Mitigation of Residential EV Charging Effects on Power Distribution Networks with Optimal Allocation of DGs Using Coati Optimization

Electric vehicle (EV) charging deteriorates the performance of power distribution networks. This may lead to issues such as distortion of the daily demand profile, deterioration in bus voltage magnitudes, increased system losses, phase imbalances and power quality concerns. This paper examines the effects of slow, residential EV charging on a 240-bus power distribution network in Iowa, U.S.A. The investigation estimates the charging demand of approximately 1,500 EVs across four different segments, representing over 1,000 U.S. residents, using data from the 2017 National Household Travel Survey. The findings reveal that slow, residential EV charging significantly increases network load, particularly during or after evening hours.

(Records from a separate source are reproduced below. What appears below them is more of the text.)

Paper: PMC10180195
Gene lists read by software from the paper's tables and supplementary files (Rummagene). Names were converted to human gene symbols, whatever the organism studied; row order is not kept.

Column: molecules-28-03908.nxml--Configuration
Caption: between 5 and 10 kcal/mol is observed due to these residues, as shown in **Table 4**  Interaction energies ΔE of the BCC-1-S1AS model systems and amino acidic residues within a distance of 0.5 nmC1C2C3C4C5C6C7C8
Genes (6): C2, C3, C4A, C5, C6, C7
Column: NRR-18-2482_Suppl2.pdf-280-Unnamed_0; NRR-18-2482_Suppl2.pdf-280-Unnamed_14
Caption: Differentially expressed genes identified in this study (CSCI_8w vs. sham)
Genes (13): KBTBD2 USP32 KIF5B KIAA0232 HOXB9 MTSS1 LSM3 AKAP13 SOCS6 RNF139 HTRA3 LMOD2 PPM1D

Column: NRR-18-2482_Suppl2.pdf-281-Unnamed_0; NRR-18-2482_Suppl2.pdf-281-Unnamed_14
Caption: Differentially expressed genes identified in this study (CSCI_8w vs. sham)
Genes (14): NDUFA3 FPR1 TANC2 HS6ST2 INSR S1PR1 C11orf24 GIMAP8 RPS9 PKIA PRKCE XKR6 KCNG3 TSEN34

Column: NRR-18-2482_Suppl2.pdf-282-Unnamed_0; NRR-18-2482_Suppl2.pdf-282-Unnamed_14
Caption: Differentially expressed genes identified in this study (CSCI_8w vs. sham)
Genes (13): CHD7 TADA3 EXOSC1 ZNF581 ZDHHC16 TRIM8 KCNK3 GRIK1 JAGN1 CLCN5 GAA PGAM1 JUNB

Column: NRR-18-2482_Suppl2.pdf-283-Unnamed_0; NRR-18-2482_Suppl2.pdf-283-Unnamed_14
Caption: Differentially expressed genes identified in this study (CSCI_8w vs. sham)
Genes (11): RSL1D1 OTP ASXL1 TBCA CDK5R2 PPID ZBTB26 ZNF561 BCL2L1 MAP6 NEUROD2

Column: NRR-18-2482_Suppl2.pdf-284-Unnamed_0; NRR-18-2482_Suppl2.pdf-284-Unnamed_14
Caption: Differentially expressed genes identified in this study (CSCI_8w vs. sham)
Genes (13): DSCAM MLLT3 BPTF CAMTA1 PLRG1 HDAC3 ATF7IP RPS21 PAH CXXC5 GPHN PCDHB1 FBXL14

Column: NRR-18-2482_Suppl2.pdf-285-Unnamed_0
Caption: Differentially expressed genes identified in this study (CSCI_8w vs. sham)
Genes (14): QARS1 CYCS RPS7 FRMD5 PPIH DRC3 PRNP TLN2 PTEN JMJD1C GAP43 SYNPO USP19 LAMB2

Column: NRR-18-2482_Suppl2.pdf-285-Unnamed_14
Caption: Differentially expressed genes identified in this study (CSCI_8w vs. sham)
Genes (13): CYCS PRNP LAMB2 DRC3 PTEN USP19 GAP43 PPIH TLN2 RPS7 SYNPO FRMD5 JMJD1C

Column: NRR-18-2482_Suppl2.pdf-286-Unnamed_0; NRR-18-2482_Suppl2.pdf-286-Unnamed_14
Caption: Differentially expressed genes identified in this study (CSCI_8w vs. sham)
Genes (13): PAIP1 BSG NEGR1 CSDC2 GPR22 ID4 HINFP MACROD2 CALB2 DPAGT1 ZBTB35 FRMD3 CEBPB

Column: NRR-18-2482_Suppl2.pdf-287-Unnamed_0; NRR-18-2482_Suppl2.pdf-287-Unnamed_14
Caption: Differentially expressed genes identified in this study (CSCI_8w vs. sham)
Genes (19): CHCHD1 CFL1 MYOZ2 PURG HOXC5 LRRC20 RCAN2 SYNPO2 TMCC1 CARNS1 CORO1B GNB2 MUS81 GTPBP2 TMEM134 EFEMP2 BANP PPP1CA MCRIP2

Column: NRR-18-2482_Suppl2.pdf-288-Unnamed_0; NRR-18-2482_Suppl2.pdf-288-Unnamed_14
Caption: Differentially expressed genes identified in this study (CSCI_8w vs. sham)
Genes (14): DCP2 DMXL1 KAT5 EGFL7 CES2 RPL38 GRK2 ARPP21 OXSR1 METAP1D RAB37 NBEA SP3 PHF8
Paper: PMC11718007
Source: Rummagene, which extracts columns of genes from supplementary tables. Genes are given as human symbols even where the study used another organism, and not in the table's order.

Column: 42003_2025_7452_MOESM2_ESM.pdf-2-ASPH
Genes (13): CKAP4, DDX6, G6PD, GPI, HNRNPLL, LDHA, LRRC59, MATR3, MDH2, PLK1, PTBP3, SND1, TRA2B

Column: 42003_2025_7452_MOESM6_ESM.xlsx-Figure_S2-Unnamed_1
Genes (246): ACADVL, ACLY, ACOT9, ACTB, ACTR3, AKR1B1, AKR1B10, AKR1C3, ALDH3A1, ALDH3A2, ALDOC, ALYREF, ANXA2, APEX1, ARF3, ARF4, ARPC1B, ASPH, ATIC, ATP5F1A, ATXN2, ATXN2L, BAIAP2, BAIAP2L1, BAZ1B, BCLAF1, BLVRB, BMS1, CAPZA1, CBR1, CCT4, CCT8, CDC5L, CEBPZ, CELF1, CFL1, CKAP4, CLASP2, CNTN1, CPSF1, CRYZ, CS, CSDE1, CTNND1, CTSD, CWF19L1, CYP24A1, DDX17, DDX50, DDX6, DHX15, DIMT1, DNAJB1, DRG1, EEF2, EHHADH, EIF2S1, EIF2S3, EIF4A1, EIF4G1, EXOSC8, EXOSC9, FAM50A, FAU, FBL, FIP1L1, FKBP3, FLNA, FLNB, FXR1, G6PD, GAPDH, GEMIN5, GPI, GSTP1, GTF2F1, H1-0, H1-2, H2AZ2, H2BC11, H2BC12, HMGB1, HMGB3, HNRNPF, HNRNPLL, HNRNPUL1, HSP90AA1, HSPA2, HSPB1, HSPD1, IQGAP1, KPNA2, LARP1, LASP1, LDHA, LMNA, LRRC59, LSM12, LSM14A, MARK2, MATR3, MBNL1, MDH2, MISP, MSH6, MTDH, MVP, MYH10, MYO1B, NME1, NME1-NME2, NME4, NONO, NOP16, NPM1, NUCLEOLIN, NUSAP1, NXF1, P4HB, PA2G4, PABPC1, PARP1, PCNA, PDIA3, PFKP, PFN2, PGAM1, PGAM5, PGD, PGK1, PIN4, PKM, PLK1, PNKP, PNO1, PPIA, PRKDC, PRPF6, PRRC2C, PSIP1, PTBP2, PTBP3, PYCR1, PYCR2, QKI, RACK1, RALY, RANBP2, RBM10, RBM17, RBM26, RBM47, RBMS2, RBMX, RBPMS, RCC2, RECQL, RFC2, RFC4, RPA1, RPA2, RPL10, RPL11, RPL12, RPL22, RPL24, RPL27, RPL30, RPL32, RPL34, RPL5, RPL8, RPLP1, RPS10, RPS15, RPS15A, RPS16, RPS17, RPS18, RPS2, RPS24, RPS25, RPS26, RPS5, RRBP1, RTRAF, SCAF11, SERBP1, SET, SF3B3, SFPQ, SLC7A5, SLIRP, SLTM, SLX9, SMARCA1, SMARCA5, SMC1A, SMN1, SND1, SNRPN, SNW1, SRPRB, SRSF2, SRSF5, SSB, SSBP1, STAU1, STRBP, TAF15, TALDO1, TCEA1, TCP1, TIAL1, TIMM50, TMPO, TOP1, TPI1, TPM3, TRA2A, TRA2B, TRAM1, TRIM25, TRIP12, TSLIG3A, TUFM, U2AF2, UBAP2L, UBB, UGDH, VAPA, VAPB, VCL, VCP, WDR82, XRCC6, XRN2, YBX1, YWHAB, YWHAH, YWHAQ, YWHAZ, ZC3H11A, ZC3H14, ZCCHC8, ZGPAT

Column: 42003_2025_7452_MOESM6_ESM.xlsx-Figure_S2-Unnamed_2
Genes (90): ACADVL, ACLY, ACTBL2, AKR1B10, AKR1C2, ALDH1A1, ALDH3A1, ALDOA, ANXA1, APEX1, ASPH, ATXN2, BCLAF1, CAPRIN1, CCT4, CEBPB, CFL1, CKAP4, CRYZ, CWF19L1, CYCS, DDX3X, DDX6, EEF2, EIF5A, FLNA, G6PD, GEMIN5, GPI, H2AC12, HDLBP, HMGA1, HNRNPK, HNRNPLL, HNRNPM, HSP90AA1, HSPA2, HSPB1, HSPD1, KRT10, LDHA, LDHB, LRRC59, MAP4, MATR3, MDH2, ME2, MYL6, NME1, NME2, NPM1, P4HB, PAK4, PFN1, PFN2, PLK1, PPIA, PRDX1, PTBP3, RAN, RBM14, RCC2, RPA1, RPA2, RPL11, RPL15, RPL22, RPLP0, RPS15A, RPS16, RPS19, RPS2, RPS3, RPS3A, RPS8, RSL1D1, SND1, SRP14, SSB, STRAP, TKT, TMPO, TPI1, TRA2B, TRIM25, UGDH, XRCC6, YBX1, YWHAZ, ZNF207

Column: 42003_2025_7452_MOESM6_ESM.xlsx-Figure_S2-Unnamed_3
Genes (103): ACTG2, ASPH, BASP1, C11orf98, CAPRIN1, CKAP4, CPSF6, CPSF7, DDX3X, DDX5, DDX6, DIMT1, DNAJA3, EEF1A1, EEF1G, EIF2AK2, EIF2S1, EWSR1, FEN1, FUBP1, G6PD, GOT2, GPI, H1-3, H1-5, H4C1, HDLBP, HNRNPD, HNRNPK, HNRNPLL, HSPA5, KHSRP, KNOP1, KPNA2, LDHA, LOC102724594, LRPPRC, LRRC59, LRRC8E, LRRN4, LSM14A, MAP4, MATR3, MDH2, NONO, NOP16, NQO1, NUDT21, PA2G4, PAK4, PCBP1, PCBP2, PDAP1, PGD, PLEC, PLK1, PNO1, POLDIP3, PPIB, PPP1CA, PPP1CB, PRDX1, PRRC2A, PRRC2C, PTBP3, PUF60, RBM39, RBMX, RPL31, RPL36A, RPL36AL, RPL37A, RPS10, RPS20, RPS27, RPS28, RPS29, RPS5, RTCB, RTRAF, SERBP1, SF1, SFPQ, SLC25A3, SLC25A5, SND1, SNW1, SRSF1, SRSF3, SRSF7, SSBP1, STRAP, TAF15, TARDBP, TIAL1, TOP1, TRA2B, TRMT112, TSLIG3A, TUBA1B, U2AF2, UBAP2L, VSIG8
Paper: PMC9825777
Source: Rummagene, which extracts columns of genes from supplementary tables. Genes are given as human symbols even where the study used another organism, and not in the table's order.

Column: btac798_supplementary_data.docx-0-GM12878; btac798_supplementary_data.docx-2-Binding_Factor
Caption: **Supplementary data**  Click here for additional data file
Genes (10): CEBPB, CTCF, FOS, JUNB, MAX, MYC, POLR2A, RAD21, SP1, YY1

To counteract these adverse effects, wind power-based distributed generation (DG) resources were optimally allocated in the 240-bus network using the coati optimization algorithm (COA), which is a recently developed metaheuristic algorithm. A multi-objective optimization problem was formulated to minimize both active power losses and the voltage magnitude deviation of the network. Wind speed patterns for the site were sourced from Iowa Environmental Mesonet data. The COA simplifies implementation, reduces complexity and scales efficiently, making it ideal for real-world power systems. It outperforms traditional methods by finding optimal solutions faster while minimizing computational time and resources for DG sizing. The results demonstrate that the proposed technique effectively reduces network active power losses by 38.45% and network voltage deviation by 51.61%, validating its ability to mitigate the negative impacts of EV charging demand on the power distribution network performance.